La France a bradé ses champions économiques
Après la planification stratégique dans les années 1960, la place de l’Etat dans les grandes entreprises nationales ou européennes s’est peu à peu muée en actionnariat impuissant, explique l’économiste, dans une tribune au « Monde ».
Tribune.
La Chine et ses puissantes entreprises menaceraient, semble-t-il, de gouverner l’ensemble des secteurs industriels mondiaux. Afin d’affronter ces nouveaux géants, il est tentant de s’en remettre à la concentration industrielle afin de voir émerger des champions nationaux, voire européens. Dans les industries à fortes économies d’échelle, obtenir une taille critique est une condition nécessaire pour augmenter les capacités d’investissement et relever les défis numériques et environnementaux : c’est l’argument invoqué pour les fusions récentes entre Alstom et Bombardier dans le rail, PSA-Opel puis PSA-FCA dans l’automobile, Safran et Zodiac Aerospace dans l’aéronautique, ou en cours entre Suez-Veolia dans l’eau et les déchets, TF1 et M6 dans les médias.
Les « champions nationaux » sont ainsi censés réaliser concrètement des politiques gouvernementales de développement de l’économie nationale et de protection de la souveraineté. Mais dans une économie mondialisée et dérégulée, des grands groupes autonomes peuvent-ils se muer en « champions nationaux » en l’absence de vision et de planification stratégique ?
Une politique de « champions nationaux » émerge au tournant des années 1960. Il s’agissait alors pour l’Etat de choisir des firmes, publiques ou privées, qui seraient capables de tirer l’industrie vers le haut.

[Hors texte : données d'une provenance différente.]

- the large cavity extending from the matrix face to the active site exposes Cys379 and explains the vulnerability of solubilized SQR to errant attack by nucleophiles (sulfite, GSH, homocysteine, cysteine and methanethiol). Docking models reveal that either GSH or CoA can be accommodated at the mouth of the cavity with their thiol moieties oriented to interact with the 379Cys-SSH intermediate. The significantly greater intracellular concentration of GSH than sulfite or methanethiol, except perhaps under pathological conditions, is predicted to favor GSSH formation. Overall structure and active site architecture of SQR, overview. The sulfur substrate entry site is on the matrix side, CoQ entry from the mitochondrial membrane side; Homo sapiens [Landry 2019]
- evolution (SQOR is a member of the diverse and extensive flavin disulfide reductase (FDR) superfamily. Group 4 FDRs, which includes SQOR, are the most diverse both structurally and functionally. SQORs contain two redox active cysteines that are widely separated in the primary sequence but are spatially proximal. A hallmark of this subgroup is that they can utilize diverse substrates. Many members, including SQOR and flavocytochrome c sulfide dehydrogenase (FCSD), do not use pyridine nucleotides, but instead, substitute CoQ (in SQOR), or cytochrome c (in FCSD) as an electron acceptor. In both of these cases, the enzymes oxidize sulfide. SQOR utilizes several of the chemical principles common to the FDR superfamily, as well as some unique sulfurbased chemistry during the catalytic cycle); Homo sapiens [Landry 2021]
- evolution (human SQOR belongs to a family of flavoprotein disulfide reductases (FDR), members of which contain a pair of redox-active cysteine residues that typically form a disulfide in the resting enzyme); Homo sapiens [Jackson 2019]
- evolution (sulfide quinone oxidoreductase (SQOR) is a member of the flavin disulfide reductase superfamily); Homo sapiens [Landry 2020]
- malfunction (STI1 dramatically improves survival, preserves cardiac function, and prevents the progression to HFrEF by impeding the transition from compensated to decompensated left ventricle hypertrophy); Homo sapiens [Jackson 2022]
- malfunction (cyanolysis leads to reversible loss of SQOR activity that is restored in the presence of sulfide. Inherited deficiency of SQOR presents as Leigh disease. Cyanolysis of the bridging sulfur decreases enzyme SQOR protein stability); Homo sapiens [Landry 2020]
- malfunction (inherited deficiency of SQOR presents as a cause of Leigh disease with decreased complex IV activity. The symptoms include lactic acidosis, multi-organ failure, neurological disorders, and Leigh-like brain lesions. Two patients who are siblings are homozygous for the Glu213Lys mutation, affecting a residue that is remote from the active site, but predicted to disrupt hydrogen bonding with neighboring arginine residues. The third patient is homozygous for a single base pair deletion (c446delT) in the SQOR gene, predicted to lead to mRNA degradation or production of nonfunctional enzyme due to the resulting frameshift. The mutations lead to greatly diminished SQOR levels in tissues expressing the Glu213Lys mutation while SQOR is not detected in fibroblasts carrying the deletion mutation. Complex IV activity but not its assembly is adversely affected by SQOR deficiency. The gastrointestinal defects and accumulation of acylcarnitines reported for ETHE1 deficiency are not seen in SQOR deficiency although elevated H2S is reported for both conditions); Homo sapiens [Landry 2021]
- malfunction (treatment of transverse aortic constriction (TAC) mice with enzyme SQOR inhibitor STI1 mitigates the development of cardiomegaly, pulmonary congestion, dilatation of the left ventricle, and cardiac fibrosis and decreases the pressure gradient across the aortic constriction. STI1 dramatically improves survival, preserves cardiac function, and prevents the progression to HFrEF by impeding the transition from compensated to decompensated left ventricle hypertrophy); Rattus norvegicus [Jackson 2022]
- malfunction (treatment of transverse aortic constriction (TAC) mice with enzyme SQOR inhibitor STI1 mitigates the development of cardiomegaly, pulmonary congestion, dilatation of the left ventricle, and cardiac fibrosis and decreases the pressure gradient across the aortic constriction. STI1 mitigates the pressure gradient across the aortic constriction created by TAC); Mus musculus [Jackson 2022]
- metabolism (hydrogen sulfide (H2S) is a potent signalling molecule that activates diverse cardioprotective pathways by posttranslational modification (persulfidation) of cysteine residues in upstream protein targets. Heart failure patients with reduced ejection fraction (HFrEF) exhibit low levels of H2S. Sulfide:quinone oxidoreductase (SQOR) catalyses the first irreversible step in the metabolism of H2S and plays a key role in regulating H2S-mediated signalling); Homo sapiens [Jackson 2022]
- metabolism (hydrogen sulfide (H2S) is a potent signalling molecule that activates diverse cardioprotective pathways by posttranslational modification (persulfidation) of cysteine residues in upstream protein targets. Sulfide:quinone oxidoreductase (SQOR) catalyses the first irreversible step in the metabolism of H2S and plays a key role in regulating H2S-mediated signalling); Rattus norvegicus, Mus musculus [Jackson 2022]
- metabolism (sulfide quinone oxidoreductase (SQOR) catalyzes the first and committing step in the mitochondrial sulfide oxidation pathway, overview. Hydrogen sulfide (H2S) is an environmental toxin and a heritage of ancient microbial metabolism, acting as a neuromodulator. While many physiological responses have been attributed to low H2S levels, higher levels inhibit complex IV in the electron transport chain. To prevent respiratory poisoning, a dedicated set of enzymes that make up the mitochondrial sulfide oxidation pathway exists to clear H2S. The committed step in this pathway is catalyzed by sulfide quinone oxidoreductase (SQOR), which couples sulfide oxidation to coenzyme Q10 reduction in the electron transport chain. The SQOR reaction prevents H2S accumulation and generates highly reactive persulfide species as products. These can be further oxidized or can modify cysteine residues in proteins by persulfidation. Alternatively, sulfite is oxidized to sulfate by sulfite oxidase, which resides in the intermembrane space. Electrons from the sulfide oxidation pathway enter the electron transfer chain at the level of Complex III (from SQOR) and cytochrome c/Complex IV (from sulfite oxidase). Interplay of sulfide and butyrate oxidation. The activities of SQOR and ACADS both drive electrons into the mitochondrial Q pool, which restricts the capacity for sulfide oxidation during acute H2S exposure. As a countermeasure, SQOR can catalyze the formation of CoA-SSH, a tightbinding inhibitor of ACADs. Inhibition of ACADS by CoA-SSH relieves competition for the Q pool to prioritize sulfide oxidation. Under certain pathological conditions, such as sulfite oxidase deficiency that is marked by elevated sulfite, oxidative stress conditions that lead to GSH depletion, or periodontitis marked by elevated methanethiol, adventitious nucleophilic additions into the active site trisulfide in SQOR can become physiologically relevant and lead to impaired H2S clearance. Sulfide oxidation by SQOR can exert a direct influence on bioenergetics via the mitochondrial CoQ pool, which represents a major redox nexus. Coupling of SQOR activity to the CoQ pool creates intersections between sulfide metabolism and: 1. complex I, which oxidizes NADH, 2. complex II, which oxidizes succinate and FADH2, 3. dihydroorotate dehydrogenase, which is involved in de novo pyrimidine biosynthesis, 4. glycerol-3-phosphate dehydrogenase, which links to both carbohydrate and lipid metabolism, and 5. the electron-transferring flavoprotein dehydrogenase, which is involved in fatty acid and branched chain amino acid metabolism. Acute exposure to high H2S levels in the colon, with a consequent decrease in the CoQ/CoQH2 ratio could limit other activities that rely on an oxidized CoQ pool. Thus, in addition to respiratory inhibition, H2S oxidation can also inhibit other oxidative metabolic pathways); Homo sapiens [Landry 2021]
Pathway figure: Schematic depicting the plausible mechanism of CDH11 in regulation of Wnt pathway
Paper: Cadherin‐11 increases tumor cell proliferation and metastatic potential via Wnt pathway activation. Yayu Liu, et al. Mol Oncol. 2023 Oct;17(10):e0117097. PMC10552893, F8
Possible Homo sapiens genes, matched automatically to the figure's text: CTF1, CTNND1, IGSF1, NOP2, RASA1, TRPA1, BRD8, NSUN5, HNF4A, NFIA, NFIB, NFIC, NFIX, ESCO1, WNT1, WNT2, WNT2B, WNT3, WNT3A, WNT4, WNT6, WNT7A, WNT7B, WNT8A, WNT8B, WNT9A, WNT9B, WNT10A, WNT10B, WNT11, WNT16, WNT5A, WNT5B

Caption: Schematic depicting the plausible mechanism of CDH11 in regulation of Wnt pathway. The intracellular domain of CDH11 or CDH11‐CTFs binds to β‐catenin, translocates to the nucleus and activates the Wnt signaling pathway, promoting proliferation, migration and invasiveness of breast cancer cells.
MNXR194705: reaction in the MetaNetX namespace

Reaction: S-adenosyl-L-homocysteine (MNXM1102167) + N(6)-methyl-L-lysyl(37)-[histone H3] (MNXM1135073) = L-lysyl(37)-[histone H3] (MNXM1135072) + S-adenosyl-L-methionine (MNXM1363767)
Not balanced or not checked.
Compounds:
- S-adenosyl-L-homocysteine (MNXM1102167; chebi:57856), C14H20N6O5S, charge 0, SMILES NC1=NC=NC2=C1N=CN2[C@@H]1O[C@H](CSCC[C@H]([NH3+])C(=O)[O-])[C@@H](O)[C@H]1O
- N(6)-methyl-L-lysyl(37)-[histone H3] (MNXM1135073; rheaG:17190)
- L-lysyl(37)-[histone H3] (MNXM1135072; rheaG:17189)
- S-adenosyl-L-methionine (MNXM1363767; chebi:59789), C15H23N6O5S, charge 1, SMILES C[S+](CC[C@H]([NH3+])C(=O)[O-])C[C@H]1O[C@@H](N2C=NC3=C2N=CN=C3N)[C@H](O)[C@@H]1O

The same reaction in each source database:
- Rhea 67112: L-lysyl(37)-[histone H3] + S-adenosyl-L-methionine = N(6)-methyl-L-lysyl(37)-[histone H3] + S-adenosyl-L-homocysteine + H(+)
A KEGG ortholog group

[Functional classification]
  KEGG Orthology (KO) > Brite Hierarchies > Protein families: genetic information processing > Chromosome and associated proteins
  Enzymes > 2. Transferases > 2.3  Acyltransferases > 2.3.1  Transferring groups other than aminoacyl groups > 2.3.1.48  histone acetyltransferase
  Chromosome and associated proteins > Eukaryotic type > Histone modification proteins > HAT complexes > SAS complex

The ortholog described above: histone acetyltransferase SAS2
KEGG ortholog K11401
Symbol: SAS2
EC: 2.3.1.48

[Genes in model organisms]
  Saccharomyces cerevisiae (budding yeast): SAS2

[Cross-references]
  GO: 0004402

[References]
  Sutton A et al. Sas4 and Sas5 are required for the histone acetyltransferase activity of Sas2 in the SAS complex. J Biol Chem 278:16887-92 (2003) PMID:12626510
Transcription factor: OTX1 (orthodenticle homeobox 1)
Species: Homo sapiens
Database: TRRUST v2
Content: regulatory links found by sentence-based text mining and checked by hand

Activated targets (1):
- BEST1 (bestrophin 1): PMID 18849347
Reactions and enzymes of one metabolic pathway
-  (EC 1.8.1): carbon disulfide + dioxygen + NADH + H+ = carbonyl sulfide + hydrogen sulfide + H2O + NAD+
   note: natural substrates
   ids: MetaCyc RXN-8272
- carbon disulfide hydrolase (EC 3.13.1.5); carbonyl sulfide hydrolase (EC 3.13.1.7); carbonic anhydrase (EC 4.2.1.1) [Homo sapiens CA12, CA13, CA14, CA1, CA2, CA3, CA4, CA5A, CA5B, CA6, CA7, CA9; Mus musculus Ca12, Ca13, Ca14, Ca15, Ca1, Ca2, Ca3, Ca4, Ca5a, Ca5b, Ca6, Ca7; Saccharomyces cerevisiae S288C NCE103; Escherichia coli K-12 can, cynT; Arabidopsis thaliana ACA1, ACA2, ACA3, ACA4, ACA5, ACA6, ACA7, ACA8, BCA1, BCA2, BCA3, BCA4; Bacillus subtilis subsp. subtilis str. 168 ytiB, yvdA]: carbonyl sulfide + H2O = CO2 + hydrogen sulfide
   note: natural substrates
   ids: MetaCyc RXN-1901; SABIO-RK 14362; BRENDA BR50721
Gene names in square brackets are Swiss-Prot proteins with that EC number.

Pathway: carbon disulfide oxidation II (aerobic) (MetaCyc pathway; reactions matched in BKMS-react)
A drug

[Properties]
- Formula: C9H14N5O4P. H2O
- Exact mass: 305.0889
- Mol weight: 305.23

[Efficacy]
- Antiviral, Reverse transcriptase inhibitor

[Targets]
- HBV reverse transcriptase
- HIV-1 reverse transcriptase

[Pathways of the targets]
- Viral genome structure (ko03230)
- Viral replication (ko03240)
- Viral life cycle - HIV-1 (ko03250)
- Hepatitis B (ko05161)

[Class]
- Antiviral
- DG01890  Nucleoside reverse transcriptase inhibitor (NRTI)
- DG03107  Anti-HIV agent
- DG01656  HIV reverse transcriptase inhibitor

This drug is Tenofovir (USAN).
KEGG drug D06074
Also called: Tenofovir hydrate

[Classification]
- Drug groups > Antiviral > DG01890  Nucleoside reverse transcriptase inhibitor (NRTI) > DG01223  Tenofovir
- Drug groups > Antiviral > DG03107  Anti-HIV agent > DG01656  HIV reverse transcriptase inhibitor > DG01223  Tenofovir
- Antimicrobials > Antivirals > Genome replication inhibitor > HBV reverse transcriptase inhibitor

[Comment]
- Chemical structure group: DG01223
- Product (DG01223): D01982<JP/US> D10605<JP/US>

[Cross-references]
- CAS: 147127-20-6
- PubChem: 47207732
- LigandBox: D06074
- NIKKAJI: J540.142I
PPEF1-AS1 (Homo sapiens): relations recorded in Comparative Toxicogenomics Database

PPEF1-AS1 is affected by aflatoxin B1 [PMID 30157460]; benzo[a]pyrene [PMID 30157460].
Integrated oxidative stress network of mycotoxins: ROS overproduction coupled with Keap1-Nrf2 signaling suppression
Mycotoxin Contamination: Occurrence, Biotransformation, Pathogenic Mechanisms, and Strategies for Nutritional Intervention. Chenyu Yao, et al. Molecules. 2025 Oct;30(19). PMC12525999, F5

Integrated oxidative stress network of mycotoxins: ROS overproduction coupled with Keap1-Nrf2 signaling suppression. AFB1, OTA, and ZEN trigger ROS overproduction via mitochondrial ETC, ER, and NOX pathways. When ROS generation exceeds homeostatic thresholds, they disrupt redox balance, causing damage to biological macromolecules and mitochondrial function. Additionally, these mycotoxins suppress the activation of Keap1-Nrf2 signaling pathway and block the expression of downstream cytoprotective genes, ultimately impairing endogenous antioxidant detoxification pathways

Automatic matches of the figure's words to Homo sapiens gene names (unchecked): GCLC, GCLM, NQO1, CAT, CUL3, KEAP1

Airbus s’est ainsi progressivement constitué à coups de fusions, Renault a été de fait le champion national de l’automobile en tant qu’entreprise nationalisée, d’autres ont été créées de toutes pièces, comme dans l’aérospatiale autour du rôle coordinateur du Centre national d’études spatiales. Appuyées par un Etat dirigiste (mais non despotique) et des fonctionnaires formés dans les prestigieuses écoles d’ingénieurs capables de travailler avec le privé, ces entreprises réalisaient non seulement les objectifs économiques (emplois, commerce extérieur) de la France, mais aussi ses objectifs politiques et sociaux.
A partir des années 1980, la puissance publique abandonne progressivement ses champions, dont les destins vont diverger. Certains s’en tireront par le biais de la privatisation, comme Renault et plus tard Airbus, dans le but de se « banaliser » aux yeux des investisseurs privés. D’autres, comme le géant de l’électronique Thomson-CSF, seront démantelés pour être revendus en petits morceaux. Dans les deux cas, ces grands groupes s’émancipent de la politique étatique.
L’Etat actionnaire change de doctrine. Plutôt que de diriger le développement de la firme, il l’accompagne, c’est-à-dire valide la politique de l’entreprise. C’est un retournement complet de la relation entre l’Etat et ses « champions ». Compter l’Etat parmi les actionnaires n’est donc plus pour les salariés une garantie d’avoir au conseil d’administration un allié capable de s’opposer aux destructions d’emplois ou aux coupes dans les budgets de recherche et développement (R&D).